L’œil était dans l'arbre... et regardait de drôles d'oiseaux, Michel Picard, L'Harmattan, 2020...,

Adrien, passionné d'ornithologie, presque dix-huit ans, ensevelit un cadavre dans une grotte qu'il connaît bien et rentre chez lui. La veille, son père, chirurgien plastique renommé et sulfureux a reçu des menaces ainsi que sa mère, présentatrice d'une émission télévisée censée parler de protection animale. Des menaces personnalisées. Plus Vincent, leur grand fils qui a disparu et pour lequel une rançon est demandée. Bref, c'est le foutoir dans la famille !

Gros livre qui ferait une arme redoutable dans un sac, et en plus c'est écrit petit. Foisonnant. Des détails à la pelle. Michel Picard a une imagination illimitée et sait la faire partager. Malgré la densité de son texte, on prend plaisir à le lire et plus on tourne les pages plus le volume devient léger. Il faut dire que c'est le bocson et que lorsqu'on croit qu'on a atteint une acmé bordélique, un énième événement ou personnage en rajoute une couche.
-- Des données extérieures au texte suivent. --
One subsystem of EMBL GEMs Streptomyces zinciresistens K42, a genome-scale metabolic model of Streptomyces zinciresistens K42: 34 reactions and 22 genes.
The model file names no subsystems; reactions are grouped by the subsystem or pathway that their identifiers have in BiGG, VMH, KEGG or MetaCyc.

1. Arsenate reductase, EC 1.20.4.1
   Arsenate + 2 Reduced glutathione => Arsenite + Oxidized glutathione + H2O  (cytosol)
   Genes: WP_007500915.1

2. Chloride transport out via proton antiport (2:1) (periplasm)
   H+ [cytosol] + 2 Chloride [periplasm] => 2 Chloride [cytosol] + H+ [periplasm]

3. Cobalt (Co+2) ABC transporter (periplasm)
   ATP [cytosol] + Co2+ [cytosol] + H2O [cytosol] => ADP [cytosol] + H+ [cytosol] + Phosphate [cytosol] + Co2+ [periplasm]
   Genes: WP_007491733.1 or WP_050815090.1

4. Cobalt (Co+2) transport out via proton antiport (periplasm)
   Co2+ [cytosol] + H+ [periplasm] => H+ [cytosol] + Co2+ [periplasm]
   Genes: WP_007504995.1 or WP_078509105.1

5. Cuprous Oxidase (Cu+1), EC 1.16.3
   4 Cu+ + 4 H+ + O2 => 4 Cu2+ + 2 H2O  (periplasm)
   Genes: WP_043728242.1

6. Copper (Cu+2) ABC transporter (periplasm), EC 3.6.3.4
   ATP [cytosol] + Cu2+ [cytosol] + H2O [cytosol] => ADP [cytosol] + H+ [cytosol] + Phosphate [cytosol] + Cu2+ [periplasm]
   Genes: WP_007491888.1 or WP_050815090.1

7. Enterochelin Esterase, EC 3.1.1
   Enterochelin + 3 H2O => 3 2,3-dihydroxybenzoylserine + 3 H+  (cytosol)

8. Glycosyl transferase
   Enterochelin + UDPglucose => H+ + UDP + Enterobactin monoglycosylated  (cytosol)
   Genes: WP_007492806.1 or WP_007492821.1 or WP_007492840.1

9. Glycosyl transferase
   UDPglucose + Enterobactin monoglycosylated => H+ + UDP + Salmochelin-S4  (cytosol)
   Genes: WP_007492806.1 or WP_007492821.1 or WP_007492840.1

10. FMNH2-dependent monooxygenase (methanesulfonate), EC 1.14.14.5
   Reduced FMN + Methanesulfonate + O2 => Formaldehyde + FMN + H+ + H2O + Sulfite  (cytosol)
   Genes: WP_007493371.1 or WP_007499879.1

11. Iron (II) transport via ABC system (periplasm)
   ATP [cytosol] + H2O [cytosol] + Fe2+ [periplasm] => ADP [cytosol] + Fe2+ [cytosol] + H+ [cytosol] + Phosphate [cytosol]
   Genes: WP_007502447.1 or WP_043727978.1

12. Fe-enterobactin transport via ABC system (periplasm), EC 3.6.3.34
   ATP [cytosol] + H2O [cytosol] + Fe-enterobactin [periplasm] => ADP [cytosol] + Fe-enterobactin [cytosol] + H+ [cytosol] + Phosphate [cytosol]

13. Enterochelin Esterase (Fe containing)
   Fe-enterobactin + 3 H2O => 3 2,3-dihydroxybenzoylserine + Fe3+ + 3 H+  (cytosol)

14. Enterochelin transport (secretion periplasm)
   Enterochelin [periplasm] + H+ [periplasm] => H+ [cytosol] + Enterochelin [extracellular space]

15. Ferroxidase, EC 1.16.3.1
   4 Fe2+ + 4 H+ + O2 => 4 Fe3+ + 2 H2O  (periplasm)
   Genes: WP_043728242.1

16. Mercury (Hg+2) ABC transporter (periplasm)
   ATP [cytosol] + H2O [cytosol] + Hg2+ [cytosol] => ADP [cytosol] + H+ [cytosol] + Phosphate [cytosol] + Hg2+ [periplasm]
   Genes: WP_050815090.1

17. Manganese (Mn+2) transport out via proton antiport (periplasm)
   Mn2+ [cytosol] + H+ [periplasm] => H+ [cytosol] + Mn2+ [periplasm]
   Genes: WP_007504995.1 or WP_078509105.1

18. Sodium proton antiporter (H:NA is 2) (periplasm)
   Sodium [cytosol] + 2 H+ [periplasm] => 2 H+ [cytosol] + Sodium [periplasm]
   Genes: WP_007492009.1

19. Sodium transport out via proton antiport (cytoplasm to periplasm)
   Sodium [cytosol] + H+ [periplasm] => H+ [cytosol] + Sodium [periplasm]
   Genes: WP_007497507.1 or WP_007504157.1 or WP_043733958.1

20. Ammonia reversible transport (periplasm)
   Ammonium [periplasm] <=> Ammonium [cytosol]
   Genes: spontaneous

21. Nickle (Ni+2) ABC transporter (periplasm), EC 3.6.3.24
   ATP [cytosol] + H2O [cytosol] + Nickel [cytosol] => ADP [cytosol] + H+ [cytosol] + Phosphate [cytosol] + Nickel [periplasm]
   Genes: WP_050815090.1

22. Nickle (Ni+2) transport out via proton antiport (periplasm)
   Nickel [cytosol] + H+ [periplasm] => H+ [cytosol] + Nickel [periplasm]
   Genes: WP_007504995.1 or WP_078509105.1

23. Nitrate transport in via nitrite antiport (periplasm)
   Nitrite [cytosol] + Nitrate [periplasm] => Nitrate [cytosol] + Nitrite [periplasm]

24. O2 transport via diffusion (periplasm)
   O2 [periplasm] <=> O2 [cytosol]
   Genes: spontaneous

25. Phosphate reversible transport via symport (periplasm)
   H+ [periplasm] + Phosphate [periplasm] <=> H+ [cytosol] + Phosphate [cytosol]
   Genes: WP_007494877.1

26. Salmochelin S4 transport secretion periplasm
   H+ [periplasm] + Salmochelin-S4 [periplasm] => H+ [cytosol] + Salmochelin-S4 [extracellular space]

27. Sulfate transport via ABC system (periplasm), EC 3.6.3.25
   ATP [cytosol] + H2O [cytosol] + Sulfate [periplasm] => ADP [cytosol] + H+ [cytosol] + Phosphate [cytosol] + Sulfate [cytosol]

28. Zinc (Zn+2) ABC transporter, efflux (periplasm), EC 3.6.3.5
   ATP [cytosol] + H2O [cytosol] + Zinc [cytosol] => ADP [cytosol] + H+ [cytosol] + Phosphate [cytosol] + Zinc [periplasm]
   Genes: WP_007496990.1 or WP_050815090.1

29. Zinc (Zn+2) transport out via proton antiport (periplasm)
   Zinc [cytosol] + H+ [periplasm] => H+ [cytosol] + Zinc [periplasm]
   Genes: WP_007504995.1 or WP_078509105.1

30. Cadmium (Cd+2) ABC transporter (periplasm), EC 3.6.3.46
   ATP [cytosol] + Cadmium [cytosol] + H2O [cytosol] => ADP [cytosol] + H+ [cytosol] + Phosphate [cytosol] + Cadmium [periplasm]
   Genes: WP_050815090.1

31. Cadmium (+2) transport in via permease (no H+)
   Cadmium [periplasm] => Cadmium [cytosol]

32. Cadmium (Cd+2) transport out via proton antiport (periplasm)
   Cadmium [cytosol] + H+ [periplasm] => H+ [cytosol] + Cadmium [periplasm]
   Genes: WP_007504995.1 or WP_078509105.1

33. Potassium transport in via proton symport (periplasm)
   H+ [periplasm] + Potassium [periplasm] => H+ [cytosol] + Potassium [cytosol]
   Genes: WP_007504801.1 or WP_043734351.1

34. Potassium transport out via proton antiport (periplasm)
   Potassium [cytosol] + H+ [periplasm] => H+ [cytosol] + Potassium [periplasm]
   Genes: WP_007504157.1

Genes: WP_007500915.1, WP_050815090.1, WP_007504995.1, WP_078509105.1, WP_007491733.1, WP_043728242.1, WP_007491888.1, WP_007492806.1, WP_007492821.1, WP_007492840.1, WP_007493371.1, WP_007499879.1, WP_007502447.1, WP_043727978.1, WP_007504801.1, WP_043734351.1, WP_007504157.1, WP_007492009.1, WP_007497507.1, WP_043733958.1, WP_007494877.1, WP_007496990.1

Subsystem: Inorganic Ion Transport and Metabolism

Adrien paraît sympathique, ses parents beaucoup moins et on a peine à les plaindre. L'intrigue avance dans une ambiance joyeuse et détendue pour nous, beaucoup moins pour ses protagonistes. Michel Picard a l'air de partir dans tous les sens, mais sait nous ramener à ses histoires, les liens entre elles. Je ne tairai pas un petit coup de mou dû à l'épaisseur de livre, mais la lecture est aisée et va assez vite, grâce notamment à un humour toujours présent.